Esse ano comecei a fazer mestrado e hoje comecei meu segundo semestre. Durante a aula, vagando a partir das discussões teóricas da disciplina "Sociedade, Direitos Humanos e Arte", pensei duas vezes na educação da Nina. Uma vez vez quando a professora falou das "ecofeministas" e falou desse sentimento humano de prepotência em relação aos outros seres. Pensei, não vai ter jeito, terei que virar vegetariana. Me deu até vontade de chorar. Não sei se pelos bichos ou porque acho muito difícil ser vegetariana. A outra vez foi quando falaram sobre a América Latina. Pensei, vou passar a dizer pra Nina que ela é latino-americana, ao invés de dizer que ela é brasileira e peruana.

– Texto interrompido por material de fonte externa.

Formaldehyde assimilation: Ribulose monophosphate pathway in Candidatus Blochmanniella floridana
Subsystem of Blochmannia_floridanus_SEED_model (yw595/SEED), a genome-scale metabolic model of Candidatus Blochmanniella floridana. It holds 7 reactions and 6 genes.

- beta-D-Glucose 6-phosphate ⇌ D-fructose-6-phosphate in the cytosol. beta-D-Glucose 6-phosphate ketol-isomerase (EC 5.3.1.9), encoded by peg.588.
- D-glucose-6-phosphate ⇌ D-fructose-6-phosphate in the cytosol. D-Glucose-6-phosphate ketol-isomerase (EC 5.3.1.9), encoded by peg.588.
- NADP + D-glucose-6-phosphate ⇌ NADPH + H+ + 6-phospho-D-glucono-1-5-lactone in the cytosol. D-Glucose-6-phosphate:NADP+ 1-oxoreductase (EC 1.1.1.363, 1.1.1.49), encoded by peg.425.
- H2O + 6-phospho-D-glucono-1-5-lactone ⇌ H+ + 6-Phospho-D-gluconate in the cytosol. 6-Phospho-D-glucono-1,5-lactone lactonohydrolase (EC 3.1.1.31), encoded by peg.322.
- NADP + 6-Phospho-D-gluconate → NADPH + CO2 + D-Ribulose5-phosphate in the cytosol. 6-Phospho-D-gluconate:NADP+ 2-oxidoreductase (decarboxylating) (EC 1.1.1.351, 1.1.1.44), encoded by peg.443.
- D-fructose-1,6-bisphosphate ⇌ Glycerone-phosphate + Glyceraldehyde3-phosphate in the cytosol. D-Fructose-1,6-bisphosphate D-glyceraldehyde-3-phosphate-lyase (EC 4.1.2.13), encoded by peg.240.
- H2O + D-Glucosamine phosphate → NH3 + D-fructose-6-phosphate in the cytosol. D-Glucosamine-6-phosphate ketol-isomerase(deaminating) (EC 3.5.99.6), encoded by peg.304.
Reaction sequence 8
(1) 5-Phospho-alpha-D-ribose 1-diphosphate <=> 1-(5-Phospho-D-ribosyl)-ATP. 1-(5-Phospho-D-ribosyl)-ATP + Diphosphate <=> ATP + 5-Phospho-alpha-D-ribose 1-diphosphate (R01071, EC 2.4.2.17). Catalysed by ATP phosphoribosyltransferase: GT3921_03720; ATP phosphoribosyltransferase regulatory subunit: GT3921_03715.
(2) 1-(5-Phospho-D-ribosyl)-ATP <=> Phosphoribosyl-AMP. 1-(5-Phospho-D-ribosyl)-ATP + H2O <=> Phosphoribosyl-AMP + Diphosphate (R04035, EC 3.6.1.31). Catalysed by phosphoribosyl-AMP cyclohydrolase / phosphoribosyl-ATP pyrophosphohydrolase: GT3921_03750.
(3) Phosphoribosyl-AMP <=> 5-(5-Phospho-D-ribosylaminoformimino)-1-(5-phosphoribosyl)-imidazole-4-carboxamide. Phosphoribosyl-AMP + H2O <=> 5-(5-Phospho-D-ribosylaminoformimino)-1-(5-phosphoribosyl)-imidazole-4-carboxamide (R04037, EC 3.5.4.19). Catalysed by phosphoribosyl-AMP cyclohydrolase / phosphoribosyl-ATP pyrophosphohydrolase: GT3921_03750.
(4) 5-(5-Phospho-D-ribosylaminoformimino)-1-(5-phosphoribosyl)-imidazole-4-carboxamide <=> N-(5'-Phospho-D-1'-ribulosylformimino)-5-amino-1-(5''-phospho-D-ribosyl)-4-imidazolecarboxamide (R04640, EC 5.3.1.16). Catalysed by phosphoribosylformimino-5-aminoimidazole carboxamide ribotide isomerase: GT3921_03740.
(5) N-(5'-Phospho-D-1'-ribulosylformimino)-5-amino-1-(5''-phospho-D-ribosyl)-4-imidazolecarboxamide <=> D-erythro-1-(Imidazol-4-yl)glycerol 3-phosphate. N-(5'-Phospho-D-1'-ribulosylformimino)-5-amino-1-(5''-phospho-D-ribosyl)-4-imidazolecarboxamide + L-Glutamine <=> D-erythro-1-(Imidazol-4-yl)glycerol 3-phosphate + 1-(5'-Phosphoribosyl)-5-amino-4-imidazolecarboxamide + L-Glutamate (R04558, EC 4.3.2.10). Catalysed by imidazole glycerol-phosphate synthase subunit HisF: GT3921_03745; imidazole glycerol-phosphate synthase subunit HisH: GT3921_03735.
(6) D-erythro-1-(Imidazol-4-yl)glycerol 3-phosphate <=> 3-(Imidazol-4-yl)-2-oxopropyl phosphate. D-erythro-1-(Imidazol-4-yl)glycerol 3-phosphate <=> 3-(Imidazol-4-yl)-2-oxopropyl phosphate + H2O (R03457, EC 4.2.1.19). Catalysed by imidazoleglycerol-phosphate dehydratase: GT3921_03730.
(7) 3-(Imidazol-4-yl)-2-oxopropyl phosphate <=> L-Histidinol phosphate. L-Histidinol phosphate + 2-Oxoglutarate <=> 3-(Imidazol-4-yl)-2-oxopropyl phosphate + L-Glutamate (R03243, EC 2.6.1.9). Catalysed by histidinol-phosphate aminotransferase: GT3921_08515.
(8) L-Histidinol phosphate <=> L-Histidinol. L-Histidinol phosphate + H2O <=> L-Histidinol + Orthophosphate (R03013, EC 3.1.3.15). Catalysed by histidinol-phosphatase (PHP family): GT3921_05445, GT3921_08260.
(9) L-Histidinol <=> L-Histidinal. L-Histidinol + NAD+ <=> L-Histidinal + NADH + H+ (R03012, EC 1.1.1.23). Catalysed by histidinol dehydrogenase: GT3921_03725.
(10) L-Histidinal <=> L-Histidine. L-Histidinal + H2O + NAD+ <=> L-Histidine + NADH + H+ (R01163, EC 1.1.1.23). Catalysed by histidinol dehydrogenase: GT3921_03725.

Reaction sequence 9
(1) L-Aspartate <=> 4-Phospho-L-aspartate. ATP + L-Aspartate <=> ADP + 4-Phospho-L-aspartate (R00480, EC 2.7.2.4). Catalysed by aspartate kinase: GT3921_02965, GT3921_13140.
(2) 4-Phospho-L-aspartate <=> L-Aspartate 4-semialdehyde. L-Aspartate 4-semialdehyde + Orthophosphate + NADP+ <=> 4-Phospho-L-aspartate + NADPH + H+ (R02291, EC 1.2.1.11). Catalysed by aspartate-semialdehyde dehydrogenase: GT3921_13145.
(3) L-Aspartate 4-semialdehyde <=> (2S,4S)-4-Hydroxy-2,3,4,5-tetrahydrodipicolinate. L-Aspartate 4-semialdehyde + Pyruvate <=> (2S,4S)-4-Hydroxy-2,3,4,5-tetrahydrodipicolinate + H2O (R10147, EC 4.3.3.7). Catalysed by 4-hydroxy-tetrahydrodipicolinate synthase: GT3921_03965, GT3921_13135.
(4) (2S,4S)-4-Hydroxy-2,3,4,5-tetrahydrodipicolinate <=> 2,3,4,5-Tetrahydrodipicolinate. 2,3,4,5-Tetrahydrodipicolinate + NAD+ + H2O <=> (2S,4S)-4-Hydroxy-2,3,4,5-tetrahydrodipicolinate + NADH + H+ (R04198, EC 1.17.1.8). Catalysed by 4-hydroxy-tetrahydrodipicolinate reductase: GT3921_08580. Alternatively: 2,3,4,5-Tetrahydrodipicolinate + NADP+ + H2O <=> (2S,4S)-4-Hydroxy-2,3,4,5-tetrahydrodipicolinate + NADPH + H+ (R04199, EC 1.17.1.8). Catalysed by 4-hydroxy-tetrahydrodipicolinate reductase: GT3921_08580.
(5) 2,3,4,5-Tetrahydrodipicolinate <=> N-Acetyl-L-2-amino-6-oxopimelate. 2,3,4,5-Tetrahydrodipicolinate + Acetyl-CoA + H2O <=> N-Acetyl-L-2-amino-6-oxopimelate + CoA (R04364, EC 2.3.1.89). Catalysed by tetrahydrodipicolinate N-acetyltransferase: GT3921_14240.
(6) N-Acetyl-L-2-amino-6-oxopimelate <=> N6-Acetyl-LL-2,6-diaminoheptanedioate. N6-Acetyl-LL-2,6-diaminoheptanedioate + 2-Oxoglutarate <=> N-Acetyl-L-2-amino-6-oxopimelate + L-Glutamate (R04467, EC 2.6.1.-). Catalysed by aminotransferase: GT3921_14310.
(7) N6-Acetyl-LL-2,6-diaminoheptanedioate <=> LL-2,6-Diaminoheptanedioate. N6-Acetyl-LL-2,6-diaminoheptanedioate + H2O <=> Acetate + LL-2,6-Diaminoheptanedioate (R02733, EC 3.5.1.47). Catalysed by N-acetyldiaminopimelate deacetylase: GT3921_14235.
(8) LL-2,6-Diaminoheptanedioate <=> meso-2,6-Diaminoheptanedioate (R02735, EC 5.1.1.7). Catalysed by diaminopimelate epimerase: GT3921_04340.
(9) meso-2,6-Diaminoheptanedioate <=> L-Lysine. meso-2,6-Diaminoheptanedioate <=> L-Lysine + CO2 (R00451, EC 4.1.1.20). Catalysed by diaminopimelate decarboxylase: GT3921_07995.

Em casa, introduzi o assunto da América Latina e o Nollan me ajudou. Primeiro ela achou que fosse algo relativo a cachorros, quando a chamei de "latino-americana". Fez todo sentido. Depois explicamos melhor, mostrando o mapa pra ela. Mostramos: aqui é o Brasil, aqui é o Peru, aqui é a América Latina; você é brasileira, é peruana e é latino-americana. No que ela rapidamente respondeu: não, eu sou ser humana. Não sei se ela pensou de novo que fosse algo relativo a cachorro, ou se ela se confundiu porque as duas palavras rimam... fato é que ela tem toda razão. Aí confirmei e disse que a América Latina ficava na Terra e que ela era terráquea, assim como os cachorros, as baleias, etc. E, pronto, acho que não vai ter jeito, mais cedo ou mais tarde, esse papo vai acabar levando a gente pro "ecofeminismo" e pro vegetarianismo...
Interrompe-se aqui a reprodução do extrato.